Below is a listing. Gather each line of it that contains "reversible".
** Opening DATA FOR THIS TASK block **
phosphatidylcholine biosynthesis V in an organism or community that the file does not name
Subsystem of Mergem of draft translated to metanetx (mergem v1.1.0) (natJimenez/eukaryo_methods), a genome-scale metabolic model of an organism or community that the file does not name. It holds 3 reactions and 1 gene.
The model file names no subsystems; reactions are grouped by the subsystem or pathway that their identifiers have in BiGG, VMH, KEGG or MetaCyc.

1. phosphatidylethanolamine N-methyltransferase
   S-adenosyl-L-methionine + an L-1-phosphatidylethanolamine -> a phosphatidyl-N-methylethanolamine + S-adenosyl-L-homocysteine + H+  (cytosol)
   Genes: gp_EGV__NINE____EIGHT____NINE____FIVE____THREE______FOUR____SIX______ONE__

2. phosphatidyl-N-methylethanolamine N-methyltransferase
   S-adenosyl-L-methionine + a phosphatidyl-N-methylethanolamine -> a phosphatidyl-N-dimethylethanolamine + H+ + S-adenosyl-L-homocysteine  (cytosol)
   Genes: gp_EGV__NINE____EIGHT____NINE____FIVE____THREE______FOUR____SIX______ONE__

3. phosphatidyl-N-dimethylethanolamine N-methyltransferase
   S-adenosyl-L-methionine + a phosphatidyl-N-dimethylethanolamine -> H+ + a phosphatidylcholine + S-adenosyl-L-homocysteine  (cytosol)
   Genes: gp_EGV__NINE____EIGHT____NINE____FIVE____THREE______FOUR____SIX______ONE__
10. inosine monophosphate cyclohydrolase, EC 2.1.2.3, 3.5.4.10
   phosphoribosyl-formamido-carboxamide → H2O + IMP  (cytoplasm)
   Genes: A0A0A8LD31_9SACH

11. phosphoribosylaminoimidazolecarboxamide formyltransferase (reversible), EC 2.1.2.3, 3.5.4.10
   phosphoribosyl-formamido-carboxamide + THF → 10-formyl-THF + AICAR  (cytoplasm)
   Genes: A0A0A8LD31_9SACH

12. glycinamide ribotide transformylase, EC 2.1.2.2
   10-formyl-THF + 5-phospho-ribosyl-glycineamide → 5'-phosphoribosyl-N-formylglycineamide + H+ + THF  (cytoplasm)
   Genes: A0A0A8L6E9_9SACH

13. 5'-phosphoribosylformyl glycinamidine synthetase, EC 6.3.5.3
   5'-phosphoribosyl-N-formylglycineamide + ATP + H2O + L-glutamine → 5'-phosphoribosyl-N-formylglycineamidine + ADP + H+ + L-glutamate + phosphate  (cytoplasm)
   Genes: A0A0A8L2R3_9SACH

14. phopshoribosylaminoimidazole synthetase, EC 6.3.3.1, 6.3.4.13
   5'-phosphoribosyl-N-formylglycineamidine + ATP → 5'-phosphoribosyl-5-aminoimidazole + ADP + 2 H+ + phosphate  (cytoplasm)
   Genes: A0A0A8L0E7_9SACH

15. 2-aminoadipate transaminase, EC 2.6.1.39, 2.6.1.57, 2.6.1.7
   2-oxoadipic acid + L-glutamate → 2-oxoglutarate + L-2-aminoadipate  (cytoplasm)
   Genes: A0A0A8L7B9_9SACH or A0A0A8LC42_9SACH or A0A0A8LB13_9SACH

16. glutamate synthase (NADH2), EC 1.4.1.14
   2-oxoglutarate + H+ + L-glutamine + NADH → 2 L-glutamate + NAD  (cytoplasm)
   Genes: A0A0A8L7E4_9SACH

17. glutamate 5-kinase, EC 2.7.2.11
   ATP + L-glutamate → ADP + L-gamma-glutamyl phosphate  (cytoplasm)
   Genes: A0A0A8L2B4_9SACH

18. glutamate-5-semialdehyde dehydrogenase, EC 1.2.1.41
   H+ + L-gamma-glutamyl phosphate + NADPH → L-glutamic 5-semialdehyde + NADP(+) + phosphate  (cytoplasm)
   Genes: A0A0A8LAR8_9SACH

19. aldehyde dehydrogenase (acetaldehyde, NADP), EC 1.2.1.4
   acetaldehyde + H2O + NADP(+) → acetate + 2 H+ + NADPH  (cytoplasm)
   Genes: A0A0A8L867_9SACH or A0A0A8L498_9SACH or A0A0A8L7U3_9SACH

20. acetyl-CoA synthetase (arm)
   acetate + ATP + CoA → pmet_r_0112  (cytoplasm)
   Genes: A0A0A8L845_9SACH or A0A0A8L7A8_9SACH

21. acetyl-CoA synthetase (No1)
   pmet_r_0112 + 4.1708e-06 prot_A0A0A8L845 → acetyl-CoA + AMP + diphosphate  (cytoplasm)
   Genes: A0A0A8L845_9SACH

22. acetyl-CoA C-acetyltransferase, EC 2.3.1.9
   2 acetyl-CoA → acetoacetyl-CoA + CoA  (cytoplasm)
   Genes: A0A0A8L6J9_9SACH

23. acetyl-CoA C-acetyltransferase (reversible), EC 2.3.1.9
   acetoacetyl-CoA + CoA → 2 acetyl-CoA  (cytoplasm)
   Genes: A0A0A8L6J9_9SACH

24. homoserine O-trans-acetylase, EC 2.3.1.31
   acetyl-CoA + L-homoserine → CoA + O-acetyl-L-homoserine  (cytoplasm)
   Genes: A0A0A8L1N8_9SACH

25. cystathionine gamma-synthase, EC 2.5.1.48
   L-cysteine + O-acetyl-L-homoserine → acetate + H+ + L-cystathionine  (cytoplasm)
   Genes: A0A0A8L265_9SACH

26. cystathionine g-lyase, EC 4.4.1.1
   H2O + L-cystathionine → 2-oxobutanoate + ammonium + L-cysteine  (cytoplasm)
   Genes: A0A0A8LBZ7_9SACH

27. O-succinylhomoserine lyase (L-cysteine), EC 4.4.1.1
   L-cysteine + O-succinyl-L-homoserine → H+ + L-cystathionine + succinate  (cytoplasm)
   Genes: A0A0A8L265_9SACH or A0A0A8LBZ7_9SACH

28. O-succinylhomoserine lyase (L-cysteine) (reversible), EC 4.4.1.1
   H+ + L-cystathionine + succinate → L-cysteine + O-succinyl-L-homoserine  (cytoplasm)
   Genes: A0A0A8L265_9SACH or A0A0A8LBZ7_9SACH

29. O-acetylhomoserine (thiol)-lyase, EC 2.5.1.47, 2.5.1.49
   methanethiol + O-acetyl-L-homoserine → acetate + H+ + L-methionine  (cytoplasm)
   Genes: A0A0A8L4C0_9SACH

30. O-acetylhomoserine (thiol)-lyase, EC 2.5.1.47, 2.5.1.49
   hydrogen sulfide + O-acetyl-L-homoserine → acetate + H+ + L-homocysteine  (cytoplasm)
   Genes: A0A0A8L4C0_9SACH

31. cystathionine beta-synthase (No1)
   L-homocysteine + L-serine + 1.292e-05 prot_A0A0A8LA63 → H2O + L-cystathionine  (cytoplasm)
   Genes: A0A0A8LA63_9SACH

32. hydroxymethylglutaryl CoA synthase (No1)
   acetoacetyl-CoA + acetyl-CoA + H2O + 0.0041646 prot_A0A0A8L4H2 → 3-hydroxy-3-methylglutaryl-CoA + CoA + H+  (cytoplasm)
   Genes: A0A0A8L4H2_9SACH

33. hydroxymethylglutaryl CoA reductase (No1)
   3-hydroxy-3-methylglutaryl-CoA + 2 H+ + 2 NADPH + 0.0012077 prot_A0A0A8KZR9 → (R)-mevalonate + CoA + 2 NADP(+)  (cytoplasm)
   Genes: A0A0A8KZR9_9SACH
** Closing DATA FOR THIS TASK block **
*SOLUTION*
11. phosphoribosylaminoimidazolecarboxamide formyltransferase (reversible), EC 2.1.2.3, 3.5.4.10
23. acetyl-CoA C-acetyltransferase (reversible), EC 2.3.1.9
28. O-succinylhomoserine lyase (L-cysteine) (reversible), EC 4.4.1.1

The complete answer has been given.